Кожевников, молча, вопросительно глядел на собеседника, ожидая продолжения.
— Да…закостенел ты на кабинетной работе, хватку стал терять, — не заставил себя ждать Дубровин, сокрушенно покачивая головой, — я ведь, по сути дела, весь расклад тебе дал. Все ждал, когда ты по столу хлопнешь и крикнешь: «Я все понял!», но так и не дождался. Только вот этих упреков глупых дождался! И сейчас вот стоишь, глазами хлопаешь! Вспомни, я тебе рассказал, что в Кенигсберге в 1945 году было, и про случай в Норвегии со всей той чертовщиной тоже рассказал. В обоих случаях упоминал, что пленный фашист в сорок пятом и та чертова баба в семидесятом говорили, мол, обнаружили наш мир случайно, несколько лет назад. И что течение времени у них там другое. По всему выходило, что наш нынешний клиент есть тот самый — случайно попавший. Ну… Начинает доходить? Если они там, у себя, узнали про нас, стало быть, им удалось вернуть своего человека. То есть, принимая во внимание, что сам он вернуться никак не мог, в связи с уничтожением их летательного аппарата, то его вывезли.
— Вот черт! — только и смог сказать генерал, вдруг и сам понимая, что ответ все время был на поверхности.
Ткачук, слушавший из дальнего угла перебранку офицеров, затаил дыхание, но все равно ничего не понял. Однако старательно мотал услышанное на свой роскошный украинский ус, надеясь потом во всем разобраться.

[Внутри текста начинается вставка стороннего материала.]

One subsystem of Path2Models BMID000000141521, a genome-scale metabolic model of Bacillus subtilis subsp. spizizenii (strain TU-B-10): 5 reactions and 7 genes.
The model assigns no subsystems; reactions are grouped by the KEGG pathway of their KEGG reaction. Arrows are two-way because the pipeline did not curate directions.

1. 5,10-Methylenetetrahydrofolate:glycine hydroxymethyltransferase, EC 2.1.2.1
   (6R)-5,10-methylenetetrahydrofolate + H2O + glycine ⇌ L-serine + (6S)-5,6,7,8-tetrahydrofolate  (intracellular)
   Genes: glyA or gcvT

2. (5-Glutamyl)-peptide:amino-acid 5-glutamyltransferase, EC 2.3.2.2
   H2O + gamma-Glutamyl-beta-cyanoalanine ⇌ H(+) + 3-cyano-L-alaninate + L-glutamate  (intracellular)
   Genes: ggt or ggt

3. gamma-Glutamyl-beta-aminopropiononitrile amidohydrolase, EC 2.3.2.2
   H2O + gamma-glutamyl-beta-aminopropiononitrile ⇌ β-aminopropionitrile + L-glutamate  (intracellular)
   Genes: ggt or ggt

4. L-Asparagine amidohydrolase, EC 3.5.1.1, 3.5.1.38, 3.5.5.4
   NH4(+) + L-aspartate(1-) ⇌ L-asparagine zwitterion + H2O  (intracellular)
   Genes: GYO_RS23900 or ansA or GYO_RS35195 or asnB or asnB

5. L-aspartate:ammonia ligase (AMP-forming), EC 6.3.1.1, 6.3.5.4
   H(+) + diphosphate(3-) + AMP + L-asparagine zwitterion ⇌ NH4(+) + ATP + L-aspartate(1-)  (intracellular)
   Genes: GYO_RS23900 or asnB or ansA or GYO_RS35195 or asnB

Subsystem: Cyanoamino acid metabolism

— Но и я в очередной раз прокололся, — сокрушенно покачал головой старик, — все время надеялся, что смогу растрясти столь ценный источник информации, до того, как нагрянут его спасители. Так бы и было, если бы кто-то жопоголовый в Кремле не решил вербовать этого парня. Мол, использовать, как козырь в противостоянии с американцами. Мы потеряли сутки, и, как оказалось, потеряли все!
Николай Иванович молча сел в сено, рядом со стариком. Следовало спокойно переварить услышанное. Кроме того, чем дальше, тем больше беспокоила генерала их судьба. Со всей очевидностью ясно, что для нацистов они были всего лишь нежелательными свидетелями. И будь, он, Кожевников, на их месте, нимало не сомневаясь, дал бы команду перебить всех пленных, решительно обрубая хвосты, а заодно, уложив рядом и местных «друзей» этого Кудашева. Чтобы не болтали…

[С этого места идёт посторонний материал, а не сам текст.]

543. 3-hydroxyacyl-CoA dehydrogenase (n-6,C24:5)
   NAD+ + (S)-3-hydroxy-(6Z,9Z,12Z,15Z,18Z)-tetracosapentaenoyl-CoA → H+ + NADH + (6Z,9Z,12Z,15Z,18Z)-3-oxotetracosapentaenoyl-CoA(4-)  (mitochondrion)
   Genes: Hadha

544. acetyl-CoA C-acyltransferase (n-6,C24:5)
   CoA + (6Z,9Z,12Z,15Z,18Z)-3-oxotetracosapentaenoyl-CoA(4-) → acetyl-coa + docosa-4,7,10,13,16-pentaenoyl coenzyme a  (mitochondrion)
   Genes: Acaa2 or Hadhb

545. carnitine O-palmitoyltransferase
   l-carnitine + tetracosatetraenoyl coenzyme a ⇌ CoA + tetracosatetraenoyl carnitine  (cytosol)
   Genes: Cpt1c or Cpt1b or Cpt1a

546. transport into the mitochondria (carnitine)
   tetracosatetraenoyl carnitine [cytosol] → tetracosatetraenoyl carnitine [mitochondrion]
   Genes: Slc25a20

547. carnitine transferase
   CoA + tetracosatetraenoyl carnitine → l-carnitine + tetracosatetraenoyl coenzyme a  (mitochondrion)
   Genes: Cpt2

548. acyl-CoA dehydrogenase (n-6,C24:4)
   FAD + tetracosatetraenoyl coenzyme a → FADH2 + 2-trans-9,12,15,18-all-cis-tetracosapentaenoyl-coa  (mitochondrion)
   Genes: Acadvl

549. 3-hydroxyacyl-CoA dehydratase (n-6,C24:4)
   h2o + 2-trans-9,12,15,18-all-cis-tetracosapentaenoyl-coa ⇌ 3(s)-hydroxy-tetracosa-12,15,18,21-all-cis-tetraenoyl-coa  (mitochondrion)
   Genes: Hadha

550. 3-hydroxyacyl-CoA dehydrogenase (n-6,C24:4)
   NAD+ + 3(s)-hydroxy-tetracosa-12,15,18,21-all-cis-tetraenoyl-coa → H+ + NADH + 3-oxo-tetracosa-9,12,15,18-all-cis-tetraenoyl-coa  (mitochondrion)
   Genes: Hadha

551. acetyl-CoA C-acyltransferase (n-6,C24:4)
   CoA + 3-oxo-tetracosa-9,12,15,18-all-cis-tetraenoyl-coa → acetyl-coa + adrenyl coenzyme a  (mitochondrion)
   Genes: Acaa2 or Hadhb

552. carnitine O-palmitoyltransferase
   l-carnitine + timnodonyl coenzyme a ⇌ CoA + O-timnodonyl-L-carnitine  (cytosol)
   Genes: Cpt1b or Cpt1a or Cpt1c or Cpt2

553. transport into the mitochondria (carnitine)
   O-timnodonyl-L-carnitine [cytosol] → O-timnodonyl-L-carnitine [mitochondrion]
   Genes: Slc25a20

554. carnitine transferase
   CoA + O-timnodonyl-L-carnitine → l-carnitine + timnodonyl coenzyme a  (mitochondrion)
   Genes: Cpt2

555. acyl-CoA thioesterase (C18:32)
   h2o + (9Z,12Z,15Z-Octadecatrienoyl) coenzyme A → H+ + CoA + alpha-linolenic acid, c18:3, n-3  (cytosol)
   Genes: Acot7 or Acot11 or Acot13 or LOC100773433

556. fatty-acid--CoA ligase, EC 6.2.1.3
   atp c10h12n5o13p3 + CoA + alpha-linolenic acid, c18:3, n-3 → amp c10h12n5o7p + diphosphate + (9Z,12Z,15Z-Octadecatrienoyl) coenzyme A  (cytosol)
   Genes: Acsl1 or Acsl3 or Acsbg1 or Acsl4 or Acsl6 or LOC100772169 or Acsbg2 or Acsl5 or LOC100773414 or Slc27a3

557. HMR 2472
   H+ + o2 + NADPH + (9Z,12Z,15Z-Octadecatrienoyl) coenzyme A → 2 h2o + NADP+ + stearidonyl coenzyme a  (cytosol)
   Genes: Fads2 or Fads1 or Fads3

— О, черт, — вновь послышалось от стены, где у щели в стене нес свое добровольное дежурство Рощин, — это ж наши погранцы!
— Где? — встрепенулся, генерал.
— Да во двор заводят, — быстро заговорил майор, описывая увиденное, — двое, трое, шестеро…носилки. Стало быть, кто-то ранен, не пойму: наш или немец.

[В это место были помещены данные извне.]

SLIMEr_1277: SLIME reaction | [GL0501] SQDG(18:3(9Z,12Z,15Z)/16:0), prokaryotic [chloroplastMembrane] → FA 16:0 chain [chloroplast] + FA 18:3(9Z,12Z,15Z) chain [chloroplast] + SQDG backbone [chloroplast] | several | - | - | -
SLIMEr_799: SLIME reaction | [GL0401] MGMG(0:0/16:2(7Z,10Z)) → FA 16:2(7Z,10Z) chain + MGMG backbone | chloroplast | - | - | -
SLIMEr_800: SLIME reaction | [GL0401] MGMG(0:0/16:3(7Z,10Z,13Z)) → FA 16:3(7Z,10Z,13Z) chain + MGMG backbone | chloroplast | - | - | -
SLIMEr_801: SLIME reaction | [GL0401] MGMG(0:0/18:2(9Z,12Z)) → FA 18:2(9Z,12Z) chain + MGMG backbone | chloroplast | - | - | -
SLIMEr_802: SLIME reaction | [GL0401] MGMG(0:0/18:3(9Z,12Z,15Z)) → FA 18:3(9Z,12Z,15Z) chain + MGMG backbone | chloroplast | - | - | -
SLIMEr_332: SLIME reaction | [GL0201] DG(16:1(7Z)_16:0) [chloroplastMembrane] → FA 16:0 chain [chloroplast] + FA 16:1(7Z) chain [chloroplast] + DG backbone [chloroplast] | several | - | - | -
SLIMEr_333: SLIME reaction | [GL0201] DG(16:1(7Z)/16:1(7Z)) [chloroplastMembrane] → 2 FA 16:1(7Z) chain [chloroplast] + DG backbone [chloroplast] | several | - | - | -
SLIMEr_334: SLIME reaction | [GL0201] DG(16:1(7Z)_16:2(7Z,10Z)) [chloroplastMembrane] → FA 16:1(7Z) chain [chloroplast] + FA 16:2(7Z,10Z) chain [chloroplast] + DG backbone [chloroplast] | several | - | - | -
SLIMEr_335: SLIME reaction | [GL0201] DG(16:2(7Z,10Z)/16:2(7Z,10Z)) [chloroplastMembrane] → 2 FA 16:2(7Z,10Z) chain [chloroplast] + DG backbone [chloroplast] | several | - | - | -
SLIMEr_336: SLIME reaction | [GL0201] DG(16:2(7Z,10Z)/16:3(7Z,10Z,13Z)) [chloroplastMembrane] → FA 16:2(7Z,10Z) chain [chloroplast] + FA 16:3(7Z,10Z,13Z) chain [chloroplast] + DG backbone [chloroplast] | several | - | - | -
SLIMEr_350: SLIME reaction | [GL0201] DG(18:2(9Z,12Z)_18:3(9Z,12Z,15Z)) [chloroplastMembrane] → FA 18:2(9Z,12Z) chain [chloroplast] + FA 18:3(9Z,12Z,15Z) chain [chloroplast] + DG backbone [chloroplast] | several | - | - | -
SLIMEr_352: SLIME reaction | [GL0201] DG(18:3(9Z,12Z,15Z)/18:3(9Z,12Z,15Z)) [chloroplastMembrane] → 2 FA 18:3(9Z,12Z,15Z) chain [chloroplast] + DG backbone [chloroplast] | several | - | - | -
SLIMEr_401: SLIME reaction | [GL0201] DG(16:0/18:3(9Z,12Z,15Z)), eukaryotic [chloroplastMembrane] → FA 16:0 chain [chloroplast] + FA 18:3(9Z,12Z,15Z) chain [chloroplast] + DG backbone [chloroplast] | several | - | - | -
SLIMEr_404: SLIME reaction | [GL0201] DG(18:1(9Z)/16:1(7Z)), prokaryotic [chloroplastMembrane] → FA 16:1(7Z) chain [chloroplast] + FA 18:1(9Z) chain [chloroplast] + DG backbone [chloroplast] | several | - | - | -
SLIMEr_405: SLIME reaction | [GL0201] DG(18:1(9Z)/16:2(7Z,10Z)), prokaryotic [chloroplastMembrane] → FA 16:2(7Z,10Z) chain [chloroplast] + FA 18:1(9Z) chain [chloroplast] + DG backbone [chloroplast] | several | - | - | -
SLIMEr_406: SLIME reaction | [GL0201] DG(18:2(9Z,12Z)/16:1(7Z)), prokaryotic [chloroplastMembrane] → FA 16:1(7Z) chain [chloroplast] + FA 18:2(9Z,12Z) chain [chloroplast] + DG backbone [chloroplast] | several | - | - | -
SLIMEr_407: SLIME reaction | [GL0201] DG(18:2(9Z,12Z)/16:2(7Z,10Z)), prokaryotic [chloroplastMembrane] → FA 16:2(7Z,10Z) chain [chloroplast] + FA 18:2(9Z,12Z) chain [chloroplast] + DG backbone [chloroplast] | several | - | - | -
SLIMEr_408: SLIME reaction | [GL0201] DG(18:2(9Z,12Z)/16:3(7Z,10Z,13Z)), prokaryotic [chloroplastMembrane] → FA 16:3(7Z,10Z,13Z) chain [chloroplast] + FA 18:2(9Z,12Z) chain [chloroplast] + DG backbone [chloroplast] | several | - | - | -
SLIMEr_409: SLIME reaction | [GL0201] DG(18:3(9Z,12Z,15Z)/16:2(7Z,10Z)), prokaryotic [chloroplastMembrane] → FA 16:2(7Z,10Z) chain [chloroplast] + FA 18:3(9Z,12Z,15Z) chain [chloroplast] + DG backbone [chloroplast] | several | - | - | -
SLIMEr_410: SLIME reaction | [GL0201] DG(18:3(9Z,12Z,15Z)/16:3(7Z,10Z,13Z)), prokaryotic [chloroplastMembrane] → FA 16:3(7Z,10Z,13Z) chain [chloroplast] + FA 18:3(9Z,12Z,15Z) chain [chloroplast] + DG backbone [chloroplast] | several | - | - | -
SLIMEr_1281: SLIME reaction | [GL0301] TG(16:0/16:0/16:0) [plastoglobuli] → 3 FA 16:0 chain [chloroplast] + TG backbone [chloroplast] | several | - | - | -
SLIMEr_1591: SLIME reaction | TG backbone + TG backbone + TG backbone + TG backbone → TG backbone | chloroplast | - | - | -
SLIMEr_1282: SLIME reaction | [GL0301] TG(16:0_16:0_16:1(7Z)) [plastoglobuli] → 2 FA 16:0 chain [chloroplast] + FA 16:1(7Z) chain [chloroplast] + TG backbone [chloroplast] | several | - | - | -
SLIMEr_1283: SLIME reaction | [GL0301] TG(16:0_16:1(7Z)_16:1(7Z)) [plastoglobuli] → FA 16:0 chain [chloroplast] + 2 FA 16:1(7Z) chain [chloroplast] + TG backbone [chloroplast] | several | - | - | -
SLIMEr_1284: SLIME reaction | [GL0301] TG(16:0/16:0/16:2(7Z,10Z)) [plastoglobuli] → 2 FA 16:0 chain [chloroplast] + FA 16:2(7Z,10Z) chain [chloroplast] + TG backbone [chloroplast] | several | - | - | -
SLIMEr_1285: SLIME reaction | [GL0301] TG(16:0_16:1(7Z)_16:2(7Z,10Z)) [plastoglobuli] → FA 16:0 chain [chloroplast] + FA 16:1(7Z) chain [chloroplast] + FA 16:2(7Z,10Z) chain [chloroplast] + TG backbone [chloroplast] | several | - | - | -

И Кожевников, и полковник Дубровин вскочили и, как один, бросились к стене, у которой стоял Рощин. Во дворе раздался нарастающий шум многих голосов, крики, а потом воздух разорвала короткая автоматная очередь.
Генерал, вздрогнул. В миг испариной покрылся лоб, неверной трясущейся рукой, Николай Иванович рванул воротник рубашки. Вот оно! Началось! Опять крики, на этот раз знакомый генералу голос:
— Спокойно! Отставить! Всем сохранять спокойствие!
Офицеры уже были у стены, когда послышался шум дверного засова, и в распахнутую дверь втолкнули полковника Мельгузова. Бравый разведчик имел самый изможденный вид, печать растерянности и стыда на лице, но, в отличии от находившихся в импровизированной темнице, был при портупее с кобурой.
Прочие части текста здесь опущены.